Wiping the grisly thought from my mind I stepped into the massive automated rotating doorway and passed two more PMS guards into the icy interior of the hotel foyer. Wow, it felt like stepping from the Sahara to the Antarctic. It felt wonderful. Later on, when I was stuck at the Expo booth, I'd been advised to wear thermal undies, but right now I wouldn't change the temperature setting for the world. My contact, Andre, who was a rather impetuous and knowledgeable satyr, explained to me once why the hotels for the undead cool the rooms to just above refrigeration level. Without wanting to seem rude let's say it helps, uhm, keep the body odor down—after all some of the undead, like zombies, are still rotting, you know.
“Oh, Chuppypoo what a lovely place! Have they made you an executive or did you come to meet a lovely girl?”
Dear Lord, no…
“Nice place son. How did you get in here? Break a window?” Dad, as usual, laughed at his lame joke which highlighted, again, the failure he perceives in me.

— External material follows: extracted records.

Relations of Homo sapiens SLC17A5 in Recon X, through Pathway Commons
The pairs below are inferred automatically from reactions and complexes. Any citations are for those, not for the pair itself.

SLC17A5 catalyses a step that follows the step catalysed by AKR1A1 [PMID 1748675, 2768261, 10581036]; BCKDHB [PMID 2768261, 10581036, 11522391, 12192086]; GALNS [PMID 39554, 1755850, 1794986, 1953646, 2111707, 2768261 and 8 more]; GLB1 [PMID 39554, 1634229, 1755850, 1756715, 1794986, 1953646 and 19 more]; GUSB [PMID 2768261, 3468507, 3924735, 3987656, 10191290, 10581036 and 3 more]; IDUA [PMID 1946389, 2470345, 2768261, 9852127, 10581036]; KL [PMID 2768261, 10191290, 10581036, 10690708, 11087858, 11818531]; MIOX [PMID 2768261, 10581036, 15504367]; NEU1 [PMID 39554, 1634229, 1755850, 1756715, 1794986, 1953646 and 19 more]; NEU2 [PMID 2768261, 10191093, 10581036]; NEU4 [PMID 1634229, 1756715, 2768261, 3136930, 8370580, 8591035 and 9 more]; TMEM91 [PMID 2768261, 10581036, 11522391, 12192086].
SLC17A5 catalyses a step that precedes the step catalysed by AKR1A1 [PMID 1748675, 2768261, 10581036]; BCKDHB [PMID 2768261, 10581036, 11522391, 12192086]; CMAS [PMID 2768261, 9689047, 10581036]; GUSB [PMID 2768261, 10191290, 10581036, 10690708, 11087858, 11818531]; KL [PMID 2768261, 10191290, 10581036, 10690708, 11087858, 11818531]; TMEM91 [PMID 2768261, 10581036, 11522391, 12192086].
SLC17A5 controls transport of the chemical D-glucuronate [PMID 2768261, 10581036]; N-acetylneuraminate [PMID 2768261, 10581036, 10947946, 11751519]; aldehydo-L-iduronate [PMID 2768261, 9852127, 10581036].
Organism: Homo sapiens
Source: CollecTRI2
Regulator class: DNA-binding transcription factor
Content: signed links from curated resources and from text mining of abstracts (ExTRI2); counts in brackets are statements of an increase or a decrease

Activated targets (1):
- G6PD (glucose-6-phosphate dehydrogenase): ExTRI2; PMID 36977688

Repressed targets (2):
- MYC (MYC proto-oncogene, bHLH transcription factor): ExTRI2; PMID 36641081
- CCND1 (cyclin D1): ExTRI2; PMID 36641081

Targets with no sign in the literature, given a positive sign by the database's default rules (4):
- STAT3 (signal transducer and activator of transcription 3): ExTRI2; PMID 36641081
- TP53 (tumor protein p53): ExTRI2; PMID 31521611
- CDKN1A (cyclin dependent kinase inhibitor 1A): ExTRI2; PMID 31521611
- CDKN2A (cyclin dependent kinase inhibitor 2A): HTRI; PMID 19340300

Regulator: ZNF398 (zinc finger protein 398)
Type: metabolite, approved drug

Targets:
1. A1 receptor [Adora1] (agonist, non-selective; pKi 7.1; rat; PMID 14662005)
2. A1 receptor [ADORA1] (agonist, non-selective; pKi 7.0; human; PMID 14662005)
3. A2A receptor [Adora2a] (agonist, non-selective; pKi 6.8; rat; PMID 14662005)
4. A2A receptor [ADORA2A] (agonist, non-selective; pKi 6.5; human; PMID 15822182, 7746802, 14662005)
5. A2B receptor [Adora2b] (agonist, non-selective; pKi 5.3; rat; PMID 14662005)
6. A2B receptor [ADORA2B] (agonist, non-selective; pKi 4.8; human; PMID 15822182, 7746802, 14662005)
7. A3 receptor [Adora3] (agonist, non-selective; pKi 5.2; rat; PMID 14662005)
8. A3 receptor [ADORA3] (agonist, non-selective; pKi 6.5; human; PMID 15822182, 7746802, 14662005)
9. phosphatidylinositol 4-kinase type 2 alpha [PI4K2A] (inhibitor, inhibition, family selective; pIC50 4.5-5.0; human; PMID 21704602)
10. phosphatidylinositol 4-kinase type 2 beta [PI4K2B] (inhibitor, inhibition, family selective; pIC50 4.5-5.0; human; PMID 21704602)
11. TRPM4 [TRPM4] (channel blocker, non-selective; pIC50 3.2; human)

Ligand: adenosine
Ligand: Mfng
Organism: Mus musculus
Protein name: Beta-1,3-N-acetylglucosaminyltransferase manic fringe

Receptors in cell-cell communication lists:
- Notch1 (Neurogenic locus notch homolog protein 1): listed by Cain 2020, CellTalkDB, LIANA mouse consensus, OmniPath ligrecextra, Skelly 2018; stimulation; PMID 12486116, 10935626, 16713569
- Notch2 (Neurogenic locus notch homolog protein 2): listed by Cain 2020, ConnectomeDB2025, LIANA mouse consensus, OmniPath ligrecextra; inhibition; PMID 11346656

“Hi Mom, Dad,” I mumbled softly, struggling to make my way to the distant reception desk. Hoping I could get there before Mom tried to set me up with yet another date with a stranger. God, I hope she didn't see Amanda Bast. Mom would be matchmaking within nanoseconds. Why on Earth did my folks always appear at these things?
I don't understand the laws of paraphysics enough to explain it but Mom and Dad invariably coalesce when I meet with a bunch of paranormals like this. It's as if a gathering of magical entities generated a different sort of energy which dragged their little ectoplasmic goo blobs down from the spirit pot in the sky. Indeed, with this amount of paranormals around they looked almost solid for a change. Well, except for the wispy bit around their feet. Mom always lamented the fact that being a ghost and having no feet meant she couldn't wear the fancy shoes she liked.
“I'm here for work, Mom,” I explained, hurrying to the reception area as fast as I could. Once in my room maybe I could persuade my parents to stay there.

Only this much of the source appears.